El nombramiento de Luis Enrique como entrenador de la selección española de fútbol solo puede ser fruto de la contaminación política y social que sufre España desde que Pedro Sánchez se instaló en La Moncloa. Salvo raras excepciones, solo los sectarios y los mediocres ocupan los cargos institucionales. Unos porque son amigos del presidente del Gobierno; los otros, porque son elegidos de entre los más mediocres para no desentonar.
Cuando era jugador de fútbol, Luis Enrique salió escabechado del Real Madrid por tuercebotas. Corría por el campo como pollo sin cabeza y cuando encontraba el balón se tropezaba con él. El Bernabéu, que no perdona, le pitaba con estruendo en cuanto saltaba al césped. Desde entonces, vive atormentado por su odio al club madrileño.
Como seleccionador ha cosechado algunos éxitos con el Barcelona de Messi, Ronaldinho, Xavi, Iniesta y compañía.

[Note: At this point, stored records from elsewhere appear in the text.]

Organism: Lolium perenne
Source: MapMan bin assignment (PLAZA 5.0)

Genes assigned to this bin (4):
V3.Lp_chr4_0G29110, V3.Lp_chr1_0G10070, V3.Lp_chr1_0G10076, V3.Lp_chr1_0G10004

MapMan bin: Cellular respiration > oxidative phosphorylation > cytochrome c oxidase complex > accessory assembly components > membrane insertase component COX18/Oxa1
Identifier: 2.4.5.2.6
Parent terms: is a Cellular respiration > oxidative phosphorylation > cytochrome c oxidase complex > accessory assembly components
Target: PPM1K
Organism: Homo sapiens
Evidence: text mining, prediction, high-throughput screens or automatic expansion of pathway diagrams; not curated as such by hand
Identifier: Q8N3J5
Protein name: Protein phosphatase Mn(2+)-dependent 1K

Text-mined or predicted regulation:
- Transcription factors without a cited paper, each regulates transcription of PPM1K: BCL11A, BCL3, HDAC2, JUND, NANOG, SIN3A, SP1, SRF, TAF1, TAF7, USF1 [ENCODE-distal]; CEBPA, E2F4, EGR1, ETS1, FOS, PRDM14, STAT1, TFAP2C [PAZAR, DoRothEA confidence D]; KMT2A [ReMap, DoRothEA confidence D]
1,6-anhydrous-N-Acetylmuramate kinase | H2O + ATP + 1,6-anhydrous-N-Acetylmuramate → ADP + MurNAc 6-phosphate | cytosol_0 | - | Oleispira_sp._MAG_03__testmultiplegenomes.RAST.CDS.1100 | -
anhydrous-N-Acetylmuramyl-tetrapeptide amidase | H2O + 1,6-anhydrous-N-Acetylmuramyl-tetrapeptide ⇌ L-alanine-D-glutamate-meso-2,6-diaminoheptanedioate-D-alanine + 1,6-anhydrous-N-Acetylmuramate | cytosol_0 | - | Oleispira_sp._MAG_03__testmultiplegenomes.RAST.CDS.2089 or Oleispira_sp._MAG_03__testmultiplegenomes.RAST.CDS.1651 | -
UDP-N-acetylmuramate:L-alanyl-gamma-D-glutamyl-meso-diaminopimelate-D-alanine ligase | ATP + UDP-MurNAc + L-alanine-D-glutamate-meso-2,6-diaminoheptanedioate-D-alanine → ADP + Phosphate + H+ + UDP-N-acetylmuramoyl-L-alanyl-D-gamma-glutamyl-meso-2,6-diaminopimelate-D-alanine | cytosol_0 | - | Oleispira_sp._MAG_03__testmultiplegenomes.RAST.CDS.507 | -
Lysophospholipase L2 (2-acylglycerophosphoglycerol, n-C14:1) | H2O + 2-Acyl-sn-glycero-3-phosphoglycerol tetradec-7-enoyl → H+ + Glycerophosphoglycerol + tetradecenoate | cytosol_0 | 3.1.1.5 | Oleispira_sp._MAG_03__testmultiplegenomes.RAST.CDS.3341 or Oleispira_sp._MAG_03__testmultiplegenomes.RAST.CDS.2636 | -
Adenosine 3 5 bisphosphate 3 phosphohydrolase | H2O + Adenosine 3-5-bisphosphate → Phosphate + AMP | cytosol_0 | 3.1.3.7 | Oleispira_sp._MAG_03__testmultiplegenomes.RAST.CDS.745 | -
NADH:hydrogen-peroxide oxidoreductase | NADH + H2O2 + H+ → 2 H2O + NAD | cytosol_0 | 1.11.1.1 | (Oleispira_sp._MAG_03__testmultiplegenomes.RAST.CDS.2531 or Oleispira_sp._MAG_03__testmultiplegenomes.RAST.CDS.465 or Oleispira_sp._MAG_03__testmultiplegenomes.RAST.CDS.1416) or Oleispira_sp._MAG_03__testmultiplegenomes.RAST.CDS.1417 | -
13-methyl-3-hydroxy-tetra-decanoyl-ACP hydro-lyase | 13-methyl-3-hydroxy-tetra-decanoyl-ACP ⇌ H2O + 13-methyl-trans-tetra-dec-2-enoyl-ACP | cytosol_0 | 4.2.1.0 | Oleispira_sp._MAG_03__testmultiplegenomes.RAST.CDS.1628 | -
13-methyl-trans-tetra-dec-2-enoyl-ACP:NAD+ oxidoreductase (A-specific) | NADH + H+ + 13-methyl-trans-tetra-dec-2-enoyl-ACP → NAD + 13-methyl-tetra-decanoyl-ACP | cytosol_0 | 1.3.1.0 | Oleispira_sp._MAG_03__testmultiplegenomes.RAST.CDS.2539 or Oleispira_sp._MAG_03__testmultiplegenomes.RAST.CDS.1035 | -
3-hydroxyacyl-[acyl-carrier-protein] dehydratase (n-C18:0) | R-3-Hydroxyoctadecanoyl-acyl-carrierprotein- ⇌ H2O + trans-octadec-2-enoyl-[acyl-carrier protein] | cytosol_0 | 4.2.1.61 | Oleispira_sp._MAG_03__testmultiplegenomes.RAST.CDS.1858 | -
enoyl-[acyl-carrier-protein] reductase (NADH) (n-C18:0) | NADH + H+ + trans-octadec-2-enoyl-[acyl-carrier protein] ⇌ NAD + Octadecanoyl-ACP | cytosol_0 | 1.3.1.9 | Oleispira_sp._MAG_03__testmultiplegenomes.RAST.CDS.2539 or Oleispira_sp._MAG_03__testmultiplegenomes.RAST.CDS.1035 | -
10-methyl-3-hydroxy-dodecanoyl-ACP hydro-lyase | 10-methyl-3-hydroxy-dodecanoyl-ACP ⇌ H2O + 10-methyl-trans-dodec-2-enoyl-ACP | cytosol_0 | 4.2.1.0 | Oleispira_sp._MAG_03__testmultiplegenomes.RAST.CDS.1858 or Oleispira_sp._MAG_03__testmultiplegenomes.RAST.CDS.1628 | -
10-methyl-trans-dodec-2-enoyl-ACP:NAD+ oxidoreductase (A-specific) | NADH + H+ + 10-methyl-trans-dodec-2-enoyl-ACP → NAD + 10-methyl-dodecanoyl-ACP | cytosol_0 | 1.3.1.0 | Oleispira_sp._MAG_03__testmultiplegenomes.RAST.CDS.2539 or Oleispira_sp._MAG_03__testmultiplegenomes.RAST.CDS.1035 | -
3-Oxooctodecanoyl-ACP:malonyl-[acyl-carrier-protein] C-acyltransferase (decarboxylating) | hexadecanoyl-acp + Malonyl-acyl-carrierprotein- → CO2 + ACP + 3-Oxooctodecanoyl-ACP | cytosol_0 | 2.3.1.0 | Oleispira_sp._MAG_03__testmultiplegenomes.RAST.CDS.3299 or Oleispira_sp._MAG_03__testmultiplegenomes.RAST.CDS.2216 | -
3-Hydroxyoctodecanoyl-ACP:NADP+ oxidoreductase | NADPH + H+ + 3-Oxooctodecanoyl-ACP ⇌ NADP + 3-Hydroxyoctodecanoyl-ACP | cytosol_0 | 1.1.1.0 | Oleispira_sp._MAG_03__testmultiplegenomes.RAST.CDS.2218 | -
trans-Octodec-2-enoyl-ACP hydro-lyase | 3-Hydroxyoctodecanoyl-ACP ⇌ H2O + trans-Octodec-2-enoyl-ACP | cytosol_0 | 4.2.1.0 | Oleispira_sp._MAG_03__testmultiplegenomes.RAST.CDS.1858 | -
rxn04132 | H2O + 5-Hydroxyisourate → CO2 + H+ + (R)-Allantoin | cytosol_0 | - | unknown gene | -
nitric oxide, NAD(P)H2:oxygen oxidoreductase | NADH + 2 O2 + 2 NO → NAD + H+ + 2 Nitrate | cytosol_0 | 1.14.12.17 | Oleispira_sp._MAG_03__testmultiplegenomes.RAST.CDS.930 | -
9-methyl-3-hydroxy-decanoyl-ACP hydro-lyase | 9-methyl-3-hydroxy-decanoyl-ACP ⇌ H2O + 9-methyl-trans-dec-2-enoyl-ACP | cytosol_0 | 4.2.1.0 | Oleispira_sp._MAG_03__testmultiplegenomes.RAST.CDS.1628 | -
9-methyl-trans-dec-2-enoyl-ACP:NAD+ oxidoreductase (A-specific) | NADH + H+ + 9-methyl-trans-dec-2-enoyl-ACP → NAD + 9-methyl-decanoyl-ACP | cytosol_0 | 1.3.1.0 | Oleispira_sp._MAG_03__testmultiplegenomes.RAST.CDS.2539 or Oleispira_sp._MAG_03__testmultiplegenomes.RAST.CDS.1035 | -
Lysophospholipase L2 (2-acylglycerophosphoethanolamine, n-C14:1) | H2O + 2-Acyl-sn-glycero-3-phosphoethanolamine tetradec-7-enoyl → H+ + Glycerophosphoethanolamine + tetradecenoate | cytosol_0 | 3.1.1.5 | Oleispira_sp._MAG_03__testmultiplegenomes.RAST.CDS.3341 or Oleispira_sp._MAG_03__testmultiplegenomes.RAST.CDS.2636 | -
FACOAL140(ISO) | ATP + CoA + fa1 → PPi + AMP + fa1coa | cytosol_0 | 6.2.1.3 | Oleispira_sp._MAG_03__testmultiplegenomes.RAST.CDS.178 or Oleispira_sp._MAG_03__testmultiplegenomes.RAST.CDS.3188 or Oleispira_sp._MAG_03__testmultiplegenomes.RAST.CDS.1347 or Oleispira_sp._MAG_03__testmultiplegenomes.RAST.CDS.3343 | -
nitric oxide, NADPH2:oxygen oxidoreductase | NADPH + 2 O2 + 2 NO → NADP + H+ + 2 Nitrate | cytosol_0 | 1.14.12.17 | Oleispira_sp._MAG_03__testmultiplegenomes.RAST.CDS.930 | -
4-methyl-trans-pent-2-enoyl-ACP:NAD+ oxidoreductase (A-specific) | NADH + H+ + 4-methyl-trans-pent-2-enoyl-ACP → NAD + 4-methyl-pentanoyl-ACP | cytosol_0 | 1.3.1.0 | Oleispira_sp._MAG_03__testmultiplegenomes.RAST.CDS.1035 or Oleispira_sp._MAG_03__testmultiplegenomes.RAST.CDS.2539 | -
12-methyl-trans-tridec-2-enoyl-ACP:NAD+ oxidoreductase (A-specific) | NADH + H+ + 12-methyl-trans-tridec-2-enoyl-ACP → NAD + 12-methyl-tridecanoyl-ACP | cytosol_0 | 1.3.1.0 | Oleispira_sp._MAG_03__testmultiplegenomes.RAST.CDS.2539 or Oleispira_sp._MAG_03__testmultiplegenomes.RAST.CDS.1035 | -
One subsystem of 16bestgem Desmarestia herbacea MALE, a genome-scale metabolic model of Desmarestia herbacea: 5 reactions and 20 genes.

1. myristoyl-[acyl-carrier-protein] hydrolase
   a stearoyl-[acp] + H2O → stearate + a soluble [acyl-carrier protein] + H+  (cytosol)
   Genes: (D_herbacea_M_contig75_14635_1) or (D_herbacea_M_contig6_13215_1)

2. fatty-acid--CoA ligase (octadecanoate)
   stearate + CoA + ATP → stearoyl-CoA + AMP + diphosphate  (cytosol)
   Genes: (D_herbacea_M_contig85_15388_1) or (D_herbacea_M_contig216_5717_1) or (D_herbacea_M_contig19_4495_1) or (D_herbacea_M_contig115_1282_1) or (D_herbacea_M_contig9_15644_1) or (D_herbacea_M_contig144_2603_1) or (D_herbacea_M_contig54_12480_1) or (D_herbacea_M_contig82_15211_1) or (D_herbacea_M_contig32_8532_1) or (D_herbacea_M_contig134_2153_1)

3. 3-oxo-stearoyl-[acyl-carrier protein] synthase
   a palmitoyl-[acp] + a malonyl-[acp] + H+ → a 3-oxooctadecanoyl-[acp] + CO2 + a soluble [acyl-carrier protein]  (cytosol)
   Genes: D_herbacea_M_contig27_7374_1

4. 3-oxo-stearoyl-[acyl-carrier protein] reductase
   H+ + a 3-oxooctadecanoyl-[acp] + NADPH → a (3R)-3-hydroxyoctadecanoyl-[acp] + NADP+  (cytosol)
   Genes: (D_herbacea_M_contig525_12293_1) or (D_herbacea_M_contig5_11860_1) or (D_herbacea_M_contig18_4248_1) or (D_herbacea_M_contig16_3297_1) or (D_herbacea_M_contig182_4306_1) or (D_herbacea_M_contig153_3052_1)

5. 3-hydroxystearoyl-[acyl-carrier protein] dehydratase
   a (3R)-3-hydroxyoctadecanoyl-[acp] → a (2E)-octadec-2-enoyl-[acp] + H2O  (cytosol)
   Genes: D_herbacea_M_contig267_7209_1

Subsystem: stearate biosynthesis II (bacteria and plants)
RXN-21000 | (6R)-L-erythro-6,7-dihydrobiopterin -> L-erythro-7,8-dihydrobiopterin | cytosol | - | - | -
RXN-7919 | S-(2-hydroxyacyl)glutathione + H2O -> glutathione + a 2-hydroxy carboxylate + H+ | cytosol | - | (F_serratus_M_contig32_10337_1 and F_serratus_M_contig341_10946_1) or (F_serratus_M_contig67_17714_1) or (F_serratus_M_contig149_3353_1) | -
RXN-7948: Phosphoethanolamine phosphohydrolase | O-phosphoethanolamine + H2O -> ethanolamine + phosphate | cytosol | - | F_serratus_M_contig91_20505_1 | -
RXN-7973: 9-cis-epoxycarotenoid dioxygenase | a 9-cis-epoxycarotenoid + dioxygen -> 2-cis,4-trans-xanthoxin + a 12'-apo-carotenal | cytosol | - | (F_serratus_M_contig307_9921_1 and F_serratus_M_contig5756_16153_1) or (F_serratus_M_contig201_6051_1 and F_serratus_M_contig201_6052_1 and F_serratus_M_contig201_6050_1) or (F_serratus_M_contig201_6049_1) or (F_serratus_M_contig201_6051_1) or (F_serratus_M_contig201_6052_1 and F_serratus_M_contig201_6050_1) or (F_serratus_M_contig307_9921_1) or (F_serratus_M_contig5756_16153_1) or (F_serratus_M_contig307_9921_1 and F_serratus_M_contig5756_16153_1 and F_serratus_M_contig201_6052_1 and F_serratus_M_contig201_6050_1 and F_serratus_M_contig201_6051_1 and F_serratus_M_contig201_6049_1) or (F_serratus_M_contig307_9921_1 and F_serratus_M_contig5756_16153_1 and F_serratus_M_contig201_6052_1 and F_serratus_M_contig201_6050_1 and F_serratus_M_contig201_6051_1) | -
RXN-7974: 9-cis-epoxycarotenoid dioxygenase | 9-cis-violaxanthin + dioxygen -> 2-cis,4-trans-xanthoxin + (3S,5R,6S)-5,6-epoxy-3-hydroxy-5,6-dihydro-12'-apo-β-caroten-12'-al | cytosol | - | (F_serratus_M_contig307_9921_1 and F_serratus_M_contig5756_16153_1) or (F_serratus_M_contig201_6051_1 and F_serratus_M_contig201_6052_1 and F_serratus_M_contig201_6050_1) or (F_serratus_M_contig307_9921_1 and F_serratus_M_contig5756_16153_1 and F_serratus_M_contig201_6052_1 and F_serratus_M_contig201_6050_1 and F_serratus_M_contig201_6051_1 and F_serratus_M_contig201_6049_1) or (F_serratus_M_contig201_6049_1) or (F_serratus_M_contig201_6051_1) or (F_serratus_M_contig201_6052_1 and F_serratus_M_contig201_6050_1) or (F_serratus_M_contig307_9921_1) or (F_serratus_M_contig5756_16153_1) or (F_serratus_M_contig307_9921_1 and F_serratus_M_contig5756_16153_1 and F_serratus_M_contig201_6052_1 and F_serratus_M_contig201_6050_1 and F_serratus_M_contig201_6051_1) | -
RXN-8001: L-Histidinol:NAD+ oxidoreductase | histidinol + 2 NAD+ + H2O -> L-histidine + 2 NADH + 3 H+ | cytosol | - | (F_serratus_M_contig15_3422_1) or (F_serratus_M_contig1464_3262_1 and F_serratus_M_contig1319_2363_1) or (F_serratus_M_contig27_8676_1) | -
RXN-8038: rxn11625 | all-trans neurosporene -> β-zeacarotene | cytosol | - | F_serratus_M_contig1630_4201_1 | -
RXN-19150: rxn07646 | β-zeacarotene -> 7,8-dihydro-β-carotene | cytosol | - | F_serratus_M_contig1630_4201_1 | -
RXN-8040: rxn04769 | all-trans neurosporene -> α-zeacarotene | cytosol | - | F_serratus_M_contig1630_4201_1 | -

Pero hasta el masajista del club catalán hubiera logrado los mismos trofeos. Bastaba con alinear al mejor jugador del mundo y al resto de los excelentes jugadores del equipo catalán de entonces, quienes, por cierto, le despreciaban por su analfabetismo futbolístico. También se fue dando un portazo, herido en su frágil orgullo por las críticas que recibía cada vez que cometía un error. O sea, casi siempre.
Pero ahí estaba Luis Rubiales para nombrarle seleccionador nacional. Los que son de la misma manada se reconocen por el olor. Otro tuercebotas que nadie entiende qué capacidades tiene para presidir la Federación Española de Fútbol. Porque actúa como un botarate. Estirado como si se hubiera tragado el palo de una escoba, cada vez que habla en público emplea el mismo estilo ampuloso y vacío del presidente del Gobierno.
En efecto, Pedro Sánchez y Luis Enrique tienen muchas cosas en común. Son arrogantes, rencorosos y narcisistas. Sufren el clásico complejo de superioridad que esconde el de inferioridad. De ahí, la contumacia en los errores y el empeño en ocultarlos. El presidente del Gobierno ha protagonizado la peor gestión de la pandemia en el mundo durante la primera ola. Y ahora, presume de haber extinguido el virus con unas vacunas que han creado los científicos de unos laboratorios extranjeros, que ha comprado la UE y que distribuyen las Comunidades Autónomas. El seleccionador nacional ha formado un equipo de jóvenes futbolistas desconocidos, algunos virtuosos y con talento, pero, aparecen desperdigados por el campo. Aunque, según el entrenador, la culpa de los malos resultados es del césped.
El uno y el otro dedican más tiempo a disimular sus errores que a corregirlos. Pedro Sánchez es capaz de ponerse grimoso con su “reencuentro, diálogo y magnanimidad” para justificar unos indultos que le permitan seguir en La Moncloa. Y Luis Enrique convierte a Morata en un héroe, solo por haberlo alineado.
También son tal para cual a la hora de ponerse medallas. El presidente del Gobierno se apresuró a anunciar el fin de las mascarillas despreciando los criterios científicos y la opinión de las Comunidades Autónomas. Pero quería protagonizar la buena nueva. Y si, por algún milagro, España tiene éxito en la Eurocopa, Luis Enrique se erigirá en el máximo protagonista de una hazaña que solo logrará si coloca en su sitio a los jugadores y cambia de táctica.
Pedro Sánchez y Luis Enrique son el mejor ejemplo de la crisis institucional y social que padece España. Nunca deberían haber sido elegidos para desempeñar sus cargos. Pero a uno le empujó Pablo Iglesias para echar a Rajoy y al otro, un tal Luis Rubiales para colocar a un entrenador de su manada. Ni la Presidencia del Gobierno ni la selección de fútbol habían sido dirigidas por personajes tan ineptos. Son el mejor reflejo de una España intoxicada por la mediocridad.